RECORDS FOR THIS TASK:
PD179081
Homo sapiens, Probes & Drugs

Targets (5):
- CHRNA2 (cholinergic receptor nicotinic alpha 2 subunit): cellular pActivity 5.33
- CHRNB4 (cholinergic receptor nicotinic beta 4 subunit): cellular pActivity 5.26
- CHRNA4 (cholinergic receptor nicotinic alpha 4 subunit): cellular pActivity 5.75
- CHRNA3 (cholinergic receptor nicotinic alpha 3 subunit): cellular pActivity 4.73
- CHRNB2 (cholinergic receptor nicotinic beta 2 subunit): cellular pActivity 5.75
# Crp

Organism: Mus musculus
Source: miEAA, miRTarBase mature

microRNAs (7):
mmu-miR-344e-3p, mmu-miR-466b-3p, mmu-miR-466c-3p, mmu-miR-410-3p, mmu-miR-5098, mmu-miR-344d-3p, mmu-miR-466p-3p
ZBTB8B (zinc finger and BTB domain containing 8B)
Homo sapiens, ChEA3 tissue library, retina

Content: genes co-expressed with the factor in samples of this tissue

Co-expressed genes (300):
C2orf92, LHFPL5, MCM9, PGBD2, SUCLG2P4, FAM221A, B4GALNT2, FIRRM, CFAP251, ZBTB8A, TMEM213, LCN15, CCDC90B, LRRC74B, KCTD19, RPS6KA5, SFXN2, PCDHB1, KLF8, RP11-551L14.4, DELEC1, TECRL, NXNL2, KIAA2012, XRCC2,
AP002962.1, ODF2L, AC024560.3, SHISAL2A, ASB4, ZC3H12D, IKZF3, SCML4, ZNF445, SPINK9, RP5-1000K24.2, SLC35E3, ACBD7, ZDHHC15, TPH2, C2orf81, TAMM41, TCEANC2, SPP2, PCDHA4, RP11-402K9.1, F2RL3, TMEM236, TMC2, EFHC1,
CFAP69, RP11-307A17.2, RP11-15G8.1, FAM180B, CYB5R4, TTC34, INTU, ZNF19, ANKLE1, CLEC2D, SPATA6L, PDE3B, ASB3, GOLGA2P11, GK5, ZNF66, UGT1A1, RP11-9J18.1, ANKRD20A3P, ALG11, KPNA5, KIAA1328, ERVW-1, CATSPERB, IGFL2,
PPP5D1P, HTR3B, ITK, FBXO24, FAM241A, LRRD1, TMEM116, CPN2, FGF13, TAC4, MYCBPAP, SRD5A1, USHBP1, RP11-10O17.1, ORC4, ELAPOR1, ABO, AC156455.2, MCPH1, RP5-1198O20.5, CAPS, KIR3DX1, FRK, AL596220.1, ZNF506,
TMEM78, RP11-111M22.2, CTCFL, SYCP1, NOS1, EPPIN, CHST12, ACSM2B, POTEC, TEX35, PLA2G4D, TCAF2, FAM228B, HYKK, ENPP7P8, CYP46A1, CRYBB2P1, C5AR2, HNRNPA1P54, CSPG4P12, HELB, IL12RB1, AP4S1, ABCB4, FFAR4,
PRDM14, AC004980.9, GTSF1, EFCAB5, CCDC30, RP11-15J10.8, CTC-281F24.3, IDO2, LDHAL6CP, ANKS4B, CLLU1, AC073065.3, LST1, EFCAB11, ZNF493, XAF1, MTCYBP14, ATP10B, SEPTIN7P2, SCIMP, EFCAB3, LCLAT1, BTNL9, MGAT4C, SLC14A2,
CCDC122, ZNF891, LIN28A, PLA2G7, RGS13, MS4A2, ZKSCAN3, ZSCAN30, CORIN, CEP43, LINC02898, PDE10A, OR7A5, FAM153CP, DNAH12, OTOA, PRRG3, KLK2, HINFP, AC007040.11, ZNF471, ZNF675, LINC00680, RP11-536C10.3, RP11-504P24.3,
SULT1C5P, ZNF383, IQCF3, ANKRD20A19P, NFX1, ZNF556, RPL3L, ANXA13, SCRG1, FBXO15, XKR4, TPM3P9, ACSM2A, SIGLEC8, PXYLP1, MOGAT3, ZNF37BP, BEST3, ARHGAP15, APELA, FER1L5, FFAR2, AP006285.1, AP006285.2, OPRM1,
CTD-3088G3.8, RP11-286N22.8, PPIAL4G, ZNF788P, KATNAL2, SPC25, HLA-DQA1, ZNF850, CACNB4, MROH7, NANOG, CA5A, RHOH, FSIP2, CD226, RP11-386I23.1, MACC1, NECTIN4-AS1, SULT1B1, CTD-2206N4.4, DYNAP, C4orf36, DLEU1, SPN, TOGARAM2,
GLIPR1L2, DIPK2B, MS4A10, ANKRD20A5P, EYA3, CYP1A2, ZNF26, MX2, KLRG1, AC008072.1, IGSF6, KCNV1, MORC4, OR7E94P, LPAL2, CFAP54, WHAMMP2, ZNF829, TSEN2, KLRD1, KYNU, PLG, KRT26, SLC19A3, APOL4,
AC010980.2, AL354828.1, RPAP2, COL28A1, SFT2D2, AC079753.4, CYB5R5, GDPGP1, DNTTIP2, DPPA4, STRC, NME7, SPATA17, REL, KCNMB1, CECR7, CYP4F3, CYP4F8, ACSBG1, MIPOL1, SIGLEC10, ZNF527, ZNF667, WDPCP, CIBAR2,
ASTN2, ASPA, ADAM32, SPRYD4, CEACAM22P, SLC11A1, FAM153B, RP11-74M13.4, ARL11, OR11A1, RP11-749H20.3, RP11-229P13.2, CLN5, KLHL6, TMEM212, TNFRSF9, CCDC38, VPS13B, MTRFR, TBC1D8B, FCRL5, RHD, GRAMD4P3, GALR1, ADH4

DIRECTIONS FOR THIS TASK: Pick out all lines from the data above in which the word "genes" appears.

THE COMPLETED TASK:
Content: genes co-expressed with the factor in samples of this tissue
Co-expressed genes (300):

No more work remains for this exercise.